Qualunque sia il motivo che spinge i ragazzi a non intervenire, il bullo ha l’opportunita’ di agire indisturbato, potendo contare su un buon numero di "ammiratori" nei confronti dei quali esercita una leadership negativa, che soddisfa il suo bisogno di primeggiare e gli consente di ottenere anche dei vantaggi materiali.

3. I pari come "agenti di cambiamento"

Fin qui abbiamo descritto "le cose come stanno", ovvero come si presentano di solito se non si fa niente per arginare le prepotenze; tuttavia intervenire e’ possibile, addirittura provando a percorrere strade diverse.
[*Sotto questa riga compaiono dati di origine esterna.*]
A KEGG organism pathway
Organism: Gordonia insulae (Prokaryotes > Bacteria > Actinomycetota > Gordonia)

## Genes
* cwlM (D7316_03625): N-acetylmuramoyl-L-alanine amidase CwlM [K01448; EC 3.5.1.28]
* D7316_05264: N-acetylmuramoyl-L-alanine amidase [K01448; EC 3.5.1.28]
* htrA_1 (D7316_01392): Serine protease Do-like HtrA [K04771; EC 3.4.21.107]
* ppiA (D7316_03653): Peptidyl-prolyl cis-trans isomerase A [K03767; EC 5.2.1.8]
* mprF (D7316_05020): Phosphatidylglycerol lysyltransferase [K14205; EC 2.3.2.3]

This pathway is Cationic antimicrobial peptide (CAMP) resistance - Gordonia insulae.
KEGG pathway gom01503
Class: Human Diseases > Drug resistance: antimicrobial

Un’opportunita’ molto sperimentata in Nord America, e’ quella di agire direttamente sui soggetti designati come bulli e come vittime, i cui comportamenti disadattivi sono considerati il frutto di specifici deficit socio-cognitivi ed emotivi che si ritiene possano essere "corretti" attraverso training di addestramento alle abilita’ sociali. In realta’ questo tipo di soluzione, focalizzata a livello di singoli individui, non sempre ha dato luogo a risultati soddisfacenti.

Un’altra possibilita’ e’ quella di mettere a punto un progetto antibullismo che riguardi il sistema scuola nel suo complesso, attraverso programmi molto articolati che coinvolgono insegnanti, personale non docente, genitori e tutti gli alunni, non solo quelli designati come bulli e come vittime. L’obiettivo, oltre a quello di arrestare subito le prepotenze, e’ quello di cambiare la politica scolastica ed il clima culturale complessivo, onde scoraggiare sul nascere l’emissione del comportamento prepotente.

Programmi simili sono stati attuati con discreto successo in Scandinavia (D. Olweus, 1993), in Inghilterra (S. Sharp e P.K. Smith, 1994) ed in Australia (K. Rigby, 1996). Per una rassegna completa di questi contributi si veda il volume "Bullismo: Che fare?" di Menesini (2000).

C’e’ infine un’altra soluzione, finora poco sperimentata ma molto stimolante, che si basa sulla possibilita’ di utilizzare i pari come "agenti di cambiamento", facendo leva su quelle che sono le naturali attitudini prosociali dei ragazzi, la loro capacita’ di provare empatia e di mettersi nei panni di un compagno meno fortunato di loro. Numerosi studi (Cowie e Sharp, 1996), hanno dimostrato che i ragazzi possono essere un aiuto molto valido per coetanei in difficolta’ e questo aiuto puo’ essere addirittura equiparabile a quello che puo’ fornire un professionista se gli "helpers" (ovvero coloro che si prestano ad aiutare) vengono preventivamente addestrati; d’altro canto e’ risaputo che i bambini e soprattutto gli adolescenti preferiscono di gran lunga parlare dei loro problemi con un compagno o con un amico piuttosto che con genitori, insegnanti o psicologi. Tenendo conto del fatto che il problema del bullismo e’ un fenomeno a forte connotazione sociale, in cui entrano in gioco complesse dinamiche di gruppo, e’ lecito supporre che si possano modificare queste dinamiche attivando, in favore della vittima, quella "maggioranza silenziosa" che, pur non approvando le prepotenze di fatto le tollera, per paura di ritorsioni, per indifferenza o per preservare lo status del "quieto vivere".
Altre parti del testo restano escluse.